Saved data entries

*** Block opens ***

Breast_Gwinn04_16genes
Homo sapiens, GeneSigDB

Table 1: Genes altered following oxythioquinox exposure. Table represents data mined from HuGeneFL microarrays (Affymetrix). All genes selected have a signal log ratio of ñ 0.6 unless otherwise noted. Representative genes for each group were selected based on their function and are shown here. Genes altered in at least two of four cell strains (n = 189); *No accession number was used by Affymetrix. This accession number most closely matches the probe description and sequence

Tissue: Breast
Study organism: Human
Platform: affy_HuGeneFL
Source paper: PMID 15387888, Table1c1

Genes (15):
- RAF1 (Raf-1 proto-oncogene, serine/threonine kinase)
- RARG (retinoic acid receptor gamma)
- RBM39 (RNA binding motif protein 39)
- LMNB1 (lamin B1)
- TGFA (transforming growth factor alpha)
- TPM1 (tropomyosin 1)
- GADD45A (growth arrest and DNA damage inducible alpha)
- FKBP5 (FKBP prolyl isomerase 5)
- BTG2 (BTG anti-proliferation factor 2)
- HNRNPF (heterogeneous nuclear ribonucleoprotein F)
- CXCL2 (C-X-C motif chemokine ligand 2)
- VEGFA (vascular endothelial growth factor A)
- EWSR1 (EWS RNA binding protein 1)
- CEBPD (CCAAT enhancer binding protein delta)
- SUMO1 (small ubiquitin like modifier 1)
# peptidyl-glutamate ADP-deribosylation

Organism: Gallus gallus
Source: Gene Ontology annotations
Aspect: biological process
Evidence codes: IEA electronic annotation

The removal of ADP-ribose from ADP-ribosylglutamate.

Genes annotated directly (1):
- OARD1 (O-acyl-ADP-ribose deacylase 1): involved in, IEA

Identifier: GO:0140291
Parent terms: is a protein de-ADP-ribosylation
GTPase regulator activity
Drosophila melanogaster, Gene Ontology annotations

Binds to and modulates the activity of a GTPase.

Identifier: GO:0030695
Parent terms: is a nucleoside-triphosphatase regulator activity
Child terms with annotated genes: guanyl-nucleotide exchange factor activity (92); GDP-dissociation inhibitor activity (7); GTPase activator activity (86)
Aspect: molecular function
Evidence codes: IEA electronic annotation

Genes annotated directly (3):
- loco (locomotion defects): enables, IEA
- pins (partner of inscuteable): enables, IEA
- RapGAP1 (Rap GTPase activating protein 1): enables, IEA

Further genes annotated to more specific terms (177):
Als2 ArfGAP1 ArfGAP3 Asap Bet3 Bet5 BHD blow brun Bulli C3G ca Ccz1 Cdep CdGAPr Ced-12 CenB1A CenG1A CG10068 CG1116 CG12241 CG14408 CG15611 CG16896 CG1695
CG17883 CG18659 CG30440 CG3309 CG34393 CG34408 CG3703 CG3862 CG4041 CG42450 CG42674 CG42795 CG43102 CG43658 CG46491 CG4853 CG5521 CG5916 CG5937 CG7369 CG7742 CG8155 CG8197 CG8243 CG9098
CG9175 conu Crag cv-c cyst Dhit drongo eEF1beta eEF1delta Efa6 eIF2Balpha eIF2Bbeta eIF2Bdelta eIF2Bepsilon eIF2Bgamma eIF5 Epac Evi5 Exn GAPcenA GAPsec Gapvd1 garz Gdi GEFmeso
gig Git Graf HPS1 HPS4 Iml1 l(2)gl Lamtor1 Lamtor2 Lamtor3 Lamtor4 Lamtor5 mbc mEFTs Mon1 mon2 Nf1 norpA Nprl2 Obsc Orc6 pbl pcs PDZ-GEF PlexA
plx pns PsGEF Pura Rab3-GEF Rab3GAP1 Rabex-5 RacGAP84C RalGPS RanGAP RasGAP1 raskol Rbpn-5 Rcc1 Rep Rgl RhoGAP100F RhoGAP102A RhoGAP15B RhoGAP16F RhoGAP18B RhoGAP19D RhoGAP1A RhoGAP54D RhoGAP5A
RhoGAP68F RhoGAP71E RhoGAP92B RhoGAP93B RhoGAPp190 RhoGDI RhoGEF2 RhoGEF3 RhoGEF4 RhoGEF64C ric8a Rich Rlip RN-tre RSG7 rsh RtGEF Sbf Sec23 Sec61beta Sec71 SIDL sif siz sky
Sos spg spri step strat tbc Tbc1d15-17 TBC1D16 Tbc1d22 TBC1D23 TBC1D5 TBC1d7 Tbc1d8-9 Tbcd Tctp Tomosyn trio Trs23 Trs31 Tsc1 tum vap Vav vimar wkd
Zir Ziz
# hsa-miR-548ap-5p

Organism: Homo sapiens
Source: DIANA-TarBase v9

Targets supported by HITS-CLIP (3):
BIRC6, STAT1, UBE3C
# hsa-miR-377-3p

Organism: Homo sapiens
Source: DIANA-TarBase v9

Targets supported by HITS-CLIP (478):
AAK1, ABCC9, ABHD17B, ABHD18, ABHD2, ACAD9, ACAP2, ACTR10, ACTR3, ACVR1, ADAMTS1, ADAMTS9, ADCY2, ADCY6, ADGRF5, AHCYL1, AKAP11, AKAP6, AKAP9, ALDH1L1, ALKBH5, ANAPC4, AP1G1, AP2B1, AP2M1,
AP3S1, APOLD1, ARFGEF2, ARHGAP26, ARHGAP35, ARHGEF17, ARID4A, ARL8B, ARMC1, ASH1L, ASTN1, ATL2, ATP1B3, ATP6V1H, B4GALT6, BAZ1A, BAZ1B, BAZ2A, BBS2, BBS5, BCKDHB, BCL10, BCL2L1, BCL2L11, BCL2L2-PABPN1,
BCR, BIRC6, BRWD3, BTG3, C21orf91, C5orf24, C6orf62, CA2, CABLES2, CACNA1C, CACNA1D, CACNA2D1, CACUL1, CAMK2G, CAMKV, CAMTA1, CAPN5, CAPRIN2, CAPZB, CARMIL1, CASD1, CAT, CD63, CEPT1, CHORDC1,
CKAP5, CLASP2, CLOCK, CLTC, CLYBL, CNTNAP5, COL4A1, COL4A2, COQ5, CPD, CRELD2, CRIM1, CSMD3, CSNK1G3, CTDSPL, CUL2, CUZD1, CYFIP1, DDX47, DHX15, DIAPH1, DIP2B, DIP2C, DMTN, DMXL2,
DNAJC6, DNM1L, DOCK4, DORIP1, DPY19L1, DST, DTNB, ECPAS, EGLN1, EGR1, ENC1, ENPP2, ENSG00000251569, ENSG00000258790, ENSG00000260861, ENSG00000266086, ENSG00000267699, ENSG00000271741, ENSG00000286001, ENSG00000287856, EPAS1, EPB41L2, EPHA4, EPHA5, ERBB4,
ERCC6L2, ETF1, ETNK1, ETS1, ETS2, EXOC1, EXOSC2, EXT2, EXTL1, FAM24B-CUZD1, FBN1, FBXO11, FBXO21, FBXO30, FGD4, FHL5, FLNB, FMR1, FOXC2, FOXJ3, FRS2, FST, FSTL5, FUBP1, FZD6,
GCLM, GET3, GET4, GFOD2, GLYR1, GMFB, GMPS, GNPAT, GNPDA1, GOLGB1, GPR155, GPR180, GRIA2, GRIN2A, GRN, GSR, GSS, GTF2A1, HDLBP, HERC1, HGS, HIF1A, HIPK1, HIPK3, HNRNPR,
HR, HSDL1, HSP90B1, HSPB8, HUWE1, IBTK, IDH2, IER3, IGF1R, INO80D, IPO11, IPO5, IRF2BP2, ITCH, ITGA6, ITPRID2, JAG1, KAT6A, KAT7, KBTBD8, KCNAB3, KCTD12, KCTD15, KDM2A, KDM5A,
KDM6B, KHDC4, KIF1C, KIF23, KITLG, KLF9, KLHL13, KLHL24, KMT2A, KPNA4, LAMB1, LEMD3, LEPR, LGALS3BP, LGR5, LHFPL2, LHPP, LIFR, LIN7C, LMLN, LRP1, LRP10, LRPPRC, LSM14B, LTN1,
LZTS3, MACROH2A1, MAFG, MAN2A1, MAP1B, MAP2, MAP3K1, MAPKAPK5, MAPRE2, MARCHF4, MARS1, MASTL, MCM3AP, MCTP1, MCU, MED13L, MED14, MED18, METAP2, MINK1, MLLT10, MLLT3, MMGT1, MMP16, MOSPD2,
MRFAP1, MRPL39, MRPS18A, MSL1, MSMO1, MTDH, MTF2, MTFR1L, MTPN, MYCBP2, NAA15, NALCN, NBEA, NCBP1, NCOA1, NCOA6, NDUFV2, NEGR1, NFAT5, NFATC3, NFX1, NFXL1, NHP2, NIPBL, NMD3,
NONO, NOTCH1, NR2C2, NR3C1, NR6A1, NRBP1, NRDC, NRF1, NRXN1, NRXN3, NSD1, NSF, NTRK2, NUAK1, NUCKS1, NUP133, NXF1, OPA1, OSGIN2, PABPN1, PCGF2, PCGF5, PCLO, PDE3A, PDE4D,
PDK2, PDLIM1, PDS5B, PEX14, PFKFB2, PGRMC2, PHF2, PHF6, PHTF2, PI4KA, PIK3CB, PKP4, PLEKHA3, PLEKHA6, PLP2, PLPPR4, PLXNA1, POLR3A, POMT1, PPIG, PPM1A, PPP1R12B, PPP2R2C, PPP3CB, PPP3R1,
PPP6R1, PRKDC, PRMT8, PROX1, PRPF38B, PRRT1, PSD3, PSMA6, PSMD1, PSMD2, PTEN, PTPN12, PTPRD, PUM2, R3HDM2, RAN, RAP2C, RASA2, RASA3, RBAK, RBM17, RBM25, RBMS1, RCAN2, RCN2,
RCOR1, RECK, RFC3, RICTOR, RIMKLA, RIMOC1, RLIM, RNF111, RNF213, RPP14, RRM1, RSBN1, SBDS, SCAI, SCFD2, SCOC, SEC24C, SECISBP2L, SEPTIN3, SERINC3, SETBP1, SGK1, SGMS1, SIRPA, SIRPB1,
SKIL, SLC12A2, SLC12A4, SLC16A1, SLC25A4, SLC35B1, SLC38A1, SLC39A14, SLC4A10, SLC6A15, SLC7A2, SLITRK5, SMAD4, SMC3, SMIM14, SNAP91, SND1, SON, SOS1, SPIN1, SPOCK2, SPRY2, SREBF1, SRP68, SRSF1,
SRSF11, SSRP1, ST6GALNAC5, STAT6, STRAP, STX1A, SYNCRIP, SYNE1, SYNE2, SYNJ1, SYT11, SYT14, TAF11, TAPT1, TBR1, TCF12, TEAD1, TET3, TF, TFCP2, THADA, THBS1, THSD7A, THUMPD3, TMED10,
TNFRSF21, TOE1, TOP3A, TOPBP1, TOX4, TP53BP1, TPT1, TRIP12, TRMT13, TSLIG3A, TTC17, TTC39C, TTC7B, TTI1, TXLNA, TXNIP, UBA5, UBE2H, UBR4, UGCG, UNC13A, UNC13B, UQCC1, UQCRC1, USP14,
USP34, USP9X, USP9Y, VAT1, VPS13C, VPS39, VWF, WDR17, WDR35, WDR47, WDR7, WEE1, XAB2, XKR4, XPO7, YIPF6, ZBTB2, ZBTB25, ZFHX3, ZFR, ZFX, ZFY, ZIC5, ZMAT2, ZMYM4,
ZMYM6, ZNF292, ZNF462

Targets supported by HITS-CLIP, Luciferase Reporter Assay (1):
SOD1

Targets supported by HITS-CLIP, Luciferase Reporter Assay, Western Blot (1):
- SP1 (Sp1 transcription factor)

Targets supported by Immunohistochemistry (2):
MYC, MAPK1

Targets supported by Luciferase Reporter Assay (1):
PAK1

Targets supported by Western Blot (3):
- CCND1 (cyclin D1)
- MMP2 (matrix metallopeptidase 2)
- MMP9 (matrix metallopeptidase 9)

*** Block closes ***

**How to complete this task:**
Each line above that contains "Blot" must be copied out.

**Response area:**
Targets supported by HITS-CLIP, Luciferase Reporter Assay, Western Blot (1):
Targets supported by Western Blot (3):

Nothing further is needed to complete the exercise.